YOUR ASSIGNMENT -
List all lines in the material below that contain "nucleus".

SOURCE MATERIAL -
NEU1 (Homo sapiens): relations recorded in Recon X
Pathway Commons derived these pairs by rule from the database's reactions. Any PMIDs belong to those reactions, and may not test the pair.

NEU1 catalyses a step that follows the step catalysed by ARSA [PMID 39554, 1755850, 1794986, 1953646, 2111707, 2562955 and 7 more]; GUSB [PMID 39554, 1755850, 1794986, 1953646, 2111707, 3143362 and 9 more]; HEXA [PMID 39554, 1755850, 1794986, 1953646, 2111707, 3143362 and 10 more]; HEXB [PMID 39554, 1755850, 1794986, 1953646, 2111707, 3143362 and 10 more]; SGSH [PMID 39554, 1755850, 1794986, 1953646, 2111707, 3143362 and 9 more]; STS [PMID 39554, 1606923, 1755850, 1794986, 1953646, 2111707 and 10 more].
NEU1 catalyses a step that precedes the step catalysed by CTSA [PMID 39554, 1755850, 1794986, 1953646, 2111707, 3143362 and 6 more]; GALC [PMID 39554, 1755850, 1794986, 1953646, 2111707, 3143362 and 7 more]; GBA1 [PMID 39554, 1755850, 1794986, 1953646, 2111707, 3143362 and 8 more]; GLB1 [PMID 39554, 1755850, 1794986, 1953646, 2111707, 3143362 and 6 more]; HEXA [PMID 39554, 1755850, 1794986, 1953646, 2111707, 3143362 and 10 more]; HEXB [PMID 39554, 1755850, 1794986, 1953646, 2111707, 3143362 and 10 more]; SLC17A5 [PMID 39554, 1634229, 1755850, 1756715, 1794986, 1953646 and 19 more]; STS [PMID 39554, 1606923, 1755850, 1794986, 1953646, 2111707 and 10 more].
NEU1 controls consumption of lactose [PMID 39554, 1755850, 1794986, 1953646, 2111707, 3143362 and 6 more]; sulfate [PMID 39554, 1755850, 1794986, 1953646, 2111707, 3143362 and 6 more].
NEU1 controls production of D-galactopyranose [PMID 39554, 1755850, 1794986, 1953646, 2111707, 3143362 and 6 more]; D-glucopyranose [PMID 39554, 1755850, 1794986, 1953646, 2111707, 3143362 and 6 more]; D-glucosyl-N-acylsphingosine [PMID 39554, 1755850, 1794986, 1953646, 2111707, 3143362 and 6 more]; N-acetylneuraminate [PMID 39554, 1634229, 1755850, 1756715, 1794986, 1953646 and 14 more]; sulfate [PMID 39554, 1755850, 1794986, 1953646, 2111707, 3143362 and 6 more].
NEU1 is in a complex with GALNS [PMID 8910459]; GLB1 [PMID 8910459].
GPR56/ADGRG1 in health and disease
The role of GPR56/ADGRG1 in health and disease. Abhishek Kumar Singh, et al. Biomed J. 2021 Oct;44(5):534-547. PMC8640549, F3

GPR56 signaling in pathological processes. (A) In a colorectal cancer (CRC) cell, progastrin (PG) binds to GPR56 and promotes the epithelial-to-mesenchymal transition and metastasis by the PI3K/Akt pathway. Moreover, GPR56 also promotes drug resistance by promoting MDR1 expression via the RhoA pathway [, , ]. (B) GPR56 inhibits the metastasis and tumor survival in a melanoma cell by internalization and degradation of TG2-bound GPR56 thereby controlling the concentration of TG2 in ECM which is a major promoter of tumor survival [,]. An alternative mechanism observed in melanoma cells is the interaction of GPR56 with tetraspanins such as CD81, which recruit Gαq/11(Gβγ) heterotrimer and finally inhibits VEGF secretion, and hence the angiogenesis, via the PKCα pathway [,]. (C) In the HT1080 cell line, heparin has been demonstrated to bind to the NTF of GPR56 [,]. One of the major heparin-binding sites of GPR56 overlaps with the collagen III-binding site, hence making heparin capable of modulating the binding and signaling by collagen III []. It is observed that the binding of heparin reduces NTF shedding and promotes cell motility and adhesion []. (D) In U87-MG cells, GPR56 inhibits cell migration via the Gαq and Rho pathway []. Moreover, GPR56 also inhibits mesenchymal transition and radioresistance by inhibiting the NF-κB signaling pathway upstream of NEMO []. TNF activates the TNF receptor which promotes mesenchymal transition and radioresistance by activating NF-κB signaling pathway and downregulating GPR56 indirectly []. The solid lines represent direct interaction, whereas the dotted lines indicate indirect pathways with potential additional intermediate(s).

Automatic matches of the figure's words to Homo sapiens gene names (unchecked): RHOA, CD81, RHO, TNF
Phosphorylation of YY1 by CK2 (CSNK2A1) protects YY1 from CASP7-mediated degradation during apoptosis (Human)
GO-CAM causal activity model. Organism: Homo sapiens.

Activities:
1. protein serine/threonine kinase activity, enabled by CSNK2A1 [direct assay: PMID 22184066]
   input: YY1 [PMID 22184066]
   occurs in: nucleus [PMID 21282530]
   part of: protein stabilization [PMID 22184066]
   directly negatively regulates (-) step 2 (CASP7 cysteine-type endopeptidase activity) [direct assay: PMID 22184066]
2. cysteine-type endopeptidase activity, enabled by CASP7 [direct assay: PMID 22184066]
   input: YY1 [PMID 22184066]
   occurs in: nucleus [PMID 16374543]
   part of: protein catabolic process (part of execution phase of apoptosis) [PMID 22184066]
   directly negatively regulates (-) step 3 (YY1 DNA-binding transcription factor activity, RNA polymerase II-specific) [direct assay: PMID 22184066]
3. DNA-binding transcription factor activity, RNA polymerase II-specific, enabled by YY1 [direct assay: PMID 15329343]
   occurs in: nucleus [PMID 18026119]
   part of: regulation of transcription by RNA polymerase II [PMID 15329343]

Gene products: CASP7, CSNK2A1, YY1
Nitrofurazone
Phasianidae, Comparative Toxicogenomics Database, MeSH D009583

Nitrofurazone results in decreased expression of protein:
- LHB (PMID 3126094)

Nitrofurazone results in increased expression of protein:
- PRL (PMID 3126094)

Interactions in context:
- Nitrofurazone inhibits the reaction [GNRH1 protein results in increased secretion of LHB protein] (PMID 3126094)
- Nitrofurazone inhibits the reaction [TRH protein results in increased secretion of PRL protein] (PMID 3126094)
hsa-miR-335*
Organism: Homo sapiens
Identifier: MIMAT0004703

Regulation collected from pathway and interaction resources:
- CREB1 (Cyclic AMP-responsive element-binding protein 1) induces transcription of hsa-miR-335* [TransmiR; PMID 23696749]
- EGR1 (Early growth response protein 1) regulates transcription of hsa-miR-335* [TransmiR; PMID 20811575]
- MYCN (N-myc proto-oncogene protein) represses transcription of hsa-miR-335* [TransmiR; PMID 22382496]
- SOX10 (Transcription factor SOX-10) induces transcription of hsa-miR-335* [TransmiR; PMID 28370559]
- ZEB1 (Zinc finger E-box-binding homeobox 1) represses transcription of hsa-miR-335* [TransmiR; PMID 22908280]
- ZEB2 (Zinc finger E-box-binding homeobox 2) represses transcription of hsa-miR-335* [TransmiR; PMID 22908280]
Cytokine storm and its immunopathogenesis of DBV infection(A) DBV infection upregulates miR-146a/b in macrophages, promoting M2-like polarization via STAT pathway inhibition
Unraveling the complexities: A comprehensive review of severe fever with thrombocytopenia syndrome and its associated complications. Yumo Zhou, et al. iScience. 2026 Apr 17;29(4). PMC12995709, F3

Cytokine storm and its immunopathogenesis of DBV infection(A) DBV infection upregulates miR-146a/b in macrophages, promoting M2-like polarization via STAT pathway inhibition. Meanwhile, CD56dimCD16+ NK cells become hyperactivated, secreting IFN-γ and TNF-α during the acute phase, contributing to cytokine storm.(B) NSs bind to TPL-2/ABIN2, activating the MEK-ERK pathway and upregulating IL-10, which suppresses T cell function, promotes IL-6 release, and inhibits TGF-β production. NSs also activates the IKKβ-NF-κB axis, inducing pro-inflammatory cytokines (e.g., IL-1β and IL-6). Additionally, DBV-induced mitochondrial damage releases oxidized mtDNA, which activates the NLRP3 inflammasome and caspase-1, promoting IL-1β maturation and amplifying the inflammatory response.(C) DBV impairs CSR by invading germinal centers of B cell follicles, and causes T cell activation followed by depletion.(D) Excessive cytokines damage vascular endothelium, creating a positive feedback loop that drives SIRS, culminating in MOF involving the cardiovascular, neurological, respiratory, and hematologic systems

Candidate Homo sapiens genes, from OCR of the figure and alias matching: TNF, TBK1, BAX, NLRP3
ckk-1
Caenorhabditis elegans, iPTMnet

Note: the organism is that of the substrates

Substrates (phosphorylation sites) (1):
- cmk-1 (Calcium/calmodulin-dependent protein kinase type 1): T179 (UniProt); PMID 10428833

RESPONSE TO THIS EXERCISE -
   occurs in: nucleus [PMID 21282530]
   occurs in: nucleus [PMID 16374543]
   occurs in: nucleus [PMID 18026119]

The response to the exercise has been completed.